__Task brief__
Below are entries; copy exactly the lines from the one with "- TRAPPC11 (trafficking" through the one with "- ZNF292 (zinc finger protein 292)", both included, and leave out the rest.

Saved data entries:

§ §

# SERPING1

Organism: Homo sapiens
Source: Harmonizome dataset Pathway Commons Protein-Protein Interactions
Set type: interacting protein
Association: protein-protein associations from low-throughput or high-throughput protein-protein interaction data
Measurement: association by data aggregation

serpin peptidase inhibitor, clade G (C1 inhibitor), member 1. This gene encodes a highly glycosylated plasma protein involved in the regulation of the complement cascade. Its protein inhibits activated C1r and C1s of the first complement component and thus regulates complement activation. Deficiency of this protein is associated with hereditary angioneurotic oedema (HANE). Alternative splicing results in multiple transcript variants encoding the same isoform. [provided by RefSeq, Jul 2008] (NCBI Entrez Gene Database, 710)

Genes (138):
- ADRA1B (adrenoceptor alpha 1B)
- AGA (aspartylglucosaminidase)
- AHSG (alpha 2-HS glycoprotein)
- ALB (albumin)
- AMPD3 (adenosine monophosphate deaminase 3)
- AP1M1 (adaptor related protein complex 1 subunit mu 1)
- AP4E1 (adaptor related protein complex 4 subunit epsilon 1)
- APOA1 (apolipoprotein A1)
- APOA2 (apolipoprotein A2)
- APOA4 (apolipoprotein A4)
- APOC1 (apolipoprotein C1)
- APOC2 (apolipoprotein C2)
- APOC3 (apolipoprotein C3)
- APOE (apolipoprotein E)
- ATM (ATM serine/threonine kinase)
- BAG6 (BAG cochaperone 6)
- C1R (complement C1r)
- C1S (complement C1s)
- CABLES1 (Cdk5 and Abl enzyme substrate 1)
- CACNA1I (calcium voltage-gated channel subunit alpha1 I)
- CAMTA1 (calmodulin binding transcription activator 1)
- CDC45 (cell division cycle 45)
- CDCP1 (CUB domain containing protein 1)
- CEP44 (centrosomal protein 44)
- CFB (complement factor B)
- CFD (complement factor D)
- CFH (complement factor H)
- CHKB (choline kinase beta)
- CLCA2 (chloride channel accessory 2)
- CNOT1 (CCR4-NOT transcription complex subunit 1)
- CRB1 (crumbs cell polarity complex component 1)
- CROT (carnitine O-octanoyltransferase)
- CST3 (cystatin C)
- DCD (dermcidin)
- DDB1 (damage specific DNA binding protein 1)
- DERL1 (derlin 1)
- DGKG (diacylglycerol kinase gamma)
- DICER1 (dicer 1, ribonuclease III)
- DMD (dystrophin)
- ELANE (elastase, neutrophil expressed)
- ENO1 (enolase 1)
- EXOC6 (exocyst complex component 6)
- F2 (coagulation factor II, thrombin)
- F7 (coagulation factor VII)
- FGA (fibrinogen alpha chain)
- FN1 (fibronectin 1)
- GABBR1 (gamma-aminobutyric acid type B receptor subunit 1)
- GARIN5B (golgi associated RAB2 interactor family member 5B)
- GCN1 (GCN1 activator of EIF2AK4)
- GFAP (glial fibrillary acidic protein)
- GJC2 (gap junction protein gamma 2)
- GRAP2 (GRB2 related adaptor protein 2)
- GSN (gelsolin)
- HNF1A (HNF1 homeobox A)
- HNF4A (hepatocyte nuclear factor 4 alpha)
- HP (haptoglobin)
- HPX (hemopexin)
- IGDCC4 (immunoglobulin superfamily DCC subclass member 4)
- IGHG1 (immunoglobulin heavy constant gamma 1 (G1m marker))
- IGKC (immunoglobulin kappa constant)
- ITGA2 (integrin subunit alpha 2)
- ITGB5 (integrin subunit beta 5)
- ITIH1 (inter-alpha-trypsin inhibitor heavy chain 1)
- JARID2 (jumonji and AT-rich interaction domain containing 2)
- KCNMA1 (potassium calcium-activated channel subfamily M alpha 1)
- KIAA0232 (KIAA0232)
- KLK3 (kallikrein related peptidase 3)
- KRT1 (keratin 1)
- KRT10 (keratin 10)
- KRT13 (keratin 13)
- KRT14 (keratin 14)
- KRT16 (keratin 16)
- KRT5 (keratin 5)
- KRT6A (keratin 6A)
- KRT6B (keratin 6B)
- KRT9 (keratin 9)
- LAT (linker for activation of T cells)
- LDB3 (LIM domain binding 3)
- MASP1 (MBL associated serine protease 1)
- MASP2 (MBL associated serine protease 2)
- MIA2 (MIA SH3 domain ER export factor 2)
- MYL4 (myosin light chain 4)
- MYLK3 (myosin light chain kinase 3)
- NCOA3 (nuclear receptor coactivator 3)
- NLRC4 (NLR family CARD domain containing 4)
- NPHS1 (NPHS1 adhesion molecule, nephrin)
- NR4A1 (nuclear receptor subfamily 4 group A member 1)
- OBSL1 (obscurin like cytoskeletal adaptor 1)
- ONECUT1 (one cut homeobox 1)
- OR2T6 (olfactory receptor family 2 subfamily T member 6)
- OR3A2 (olfactory receptor family 3 subfamily A member 2)
- OR8D2 (olfactory receptor family 8 subfamily D member 2)
- PALB2 (partner and localizer of BRCA2)
- PCDH1 (protocadherin 1)
- PCED1B (PC-esterase domain containing 1B)
- PDE4B (phosphodiesterase 4B)
- PDZRN4 (PDZ domain containing ring finger 4)
- PEG3 (paternally expressed 3)
- PF4V1 (platelet factor 4 variant 1)
- PHC3 (polyhomeotic homolog 3)
- PLA2G4F (phospholipase A2 group IVF)
- PLAG1 (PLAG1 zinc finger)
- PLAT (plasminogen activator, tissue type)
- PLG (plasminogen)
- PPBP (pro-platelet basic protein)
- PRSS3 (serine protease 3)
- QTRT2 (queuine tRNA-ribosyltransferase accessory subunit 2)
- RANBP2 (RAN binding protein 2)
- RANBP3 (RAN binding protein 3)
- RESF1 (retroelement silencing factor 1)
- RLF (RLF zinc finger)
- RYR2 (ryanodine receptor 2)
- SACS (sacsin molecular chaperone)
- SCAF1 (SR-related CTD associated factor 1)
- SCN5A (sodium voltage-gated channel alpha subunit 5)
- SELE (selectin E)
- SELP (selectin P)
- SETX (senataxin)
- SGO2 (shugoshin 2)
- SH3BP5 (SH3 domain binding protein 5)
- SLA2 (Src like adaptor 2)
- SLC1A5 (solute carrier family 1 member 5)
- SLC25A13 (solute carrier family 25 member 13)
- SLC9A8 (solute carrier family 9 member A8)
- SORBS3 (sorbin and SH3 domain containing 3)
- SPAST (spastin)
- SPATA31A7 (SPATA31 subfamily A member 7)
- ST13 (ST13 Hsp70 interacting protein)
- THRAP3 (thyroid hormone receptor associated protein 3)
- TIAM1 (TIAM Rac1 associated GEF 1)
- TLN2 (talin 2)
- TRAPPC11 (trafficking protein particle complex subunit 11)
- TSC22D1 (TSC22 domain family member 1)
- TTN (titin)
- TTPAL (alpha tocopherol transfer protein like)
- TTR (transthyretin)
- ZNF232 (zinc finger protein 232)
- ZNF292 (zinc finger protein 292)

Link: http://www.ncbi.nlm.nih.gov/gene/710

§ §

__Expected answer__
- TRAPPC11 (trafficking protein particle complex subunit 11)
- TSC22D1 (TSC22 domain family member 1)
- TTN (titin)
- TTPAL (alpha tocopherol transfer protein like)
- TTR (transthyretin)
- ZNF232 (zinc finger protein 232)
- ZNF292 (zinc finger protein 292)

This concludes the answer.